**Problem to solve**
Using the listing beneath this task, count the lines with the word "Thiosulfate" and write only the result.

**Given data**
+ + + + + + +
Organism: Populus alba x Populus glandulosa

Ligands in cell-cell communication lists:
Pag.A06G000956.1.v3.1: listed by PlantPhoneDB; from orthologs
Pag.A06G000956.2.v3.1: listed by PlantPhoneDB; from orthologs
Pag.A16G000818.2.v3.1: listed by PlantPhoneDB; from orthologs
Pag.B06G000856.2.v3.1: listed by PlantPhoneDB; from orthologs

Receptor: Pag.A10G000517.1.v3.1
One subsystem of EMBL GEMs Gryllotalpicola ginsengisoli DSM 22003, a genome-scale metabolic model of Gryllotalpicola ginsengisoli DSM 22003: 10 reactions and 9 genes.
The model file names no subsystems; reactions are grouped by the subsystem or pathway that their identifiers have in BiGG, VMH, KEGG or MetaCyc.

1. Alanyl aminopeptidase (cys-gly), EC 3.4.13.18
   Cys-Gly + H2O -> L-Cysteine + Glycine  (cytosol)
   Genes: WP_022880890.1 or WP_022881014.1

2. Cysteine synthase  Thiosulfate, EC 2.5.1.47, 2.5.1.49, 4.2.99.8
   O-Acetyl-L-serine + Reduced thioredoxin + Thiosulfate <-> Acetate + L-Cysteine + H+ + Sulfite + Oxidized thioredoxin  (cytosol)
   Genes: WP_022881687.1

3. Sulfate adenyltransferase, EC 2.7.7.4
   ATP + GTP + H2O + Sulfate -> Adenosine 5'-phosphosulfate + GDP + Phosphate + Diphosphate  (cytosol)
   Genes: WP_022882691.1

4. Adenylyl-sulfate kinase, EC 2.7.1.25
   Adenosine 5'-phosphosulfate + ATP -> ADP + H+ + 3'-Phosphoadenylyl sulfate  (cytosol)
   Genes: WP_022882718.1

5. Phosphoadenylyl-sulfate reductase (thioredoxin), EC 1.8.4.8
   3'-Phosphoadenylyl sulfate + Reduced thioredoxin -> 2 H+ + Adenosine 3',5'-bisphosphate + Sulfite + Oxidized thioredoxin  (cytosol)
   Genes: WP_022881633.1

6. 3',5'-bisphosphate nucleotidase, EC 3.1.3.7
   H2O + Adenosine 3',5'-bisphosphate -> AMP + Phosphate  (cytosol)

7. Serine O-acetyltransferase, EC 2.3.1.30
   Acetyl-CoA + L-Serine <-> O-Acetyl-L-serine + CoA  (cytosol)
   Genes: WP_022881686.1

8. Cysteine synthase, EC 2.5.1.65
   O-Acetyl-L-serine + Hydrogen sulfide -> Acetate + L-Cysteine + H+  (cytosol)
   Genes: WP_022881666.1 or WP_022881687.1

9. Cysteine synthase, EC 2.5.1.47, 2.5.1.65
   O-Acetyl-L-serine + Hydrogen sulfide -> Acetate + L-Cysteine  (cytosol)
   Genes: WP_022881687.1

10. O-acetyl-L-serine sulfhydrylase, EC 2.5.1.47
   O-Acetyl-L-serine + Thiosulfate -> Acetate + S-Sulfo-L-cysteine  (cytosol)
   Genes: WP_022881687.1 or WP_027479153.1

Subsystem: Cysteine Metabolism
+ + + + + + +
**Task result**
3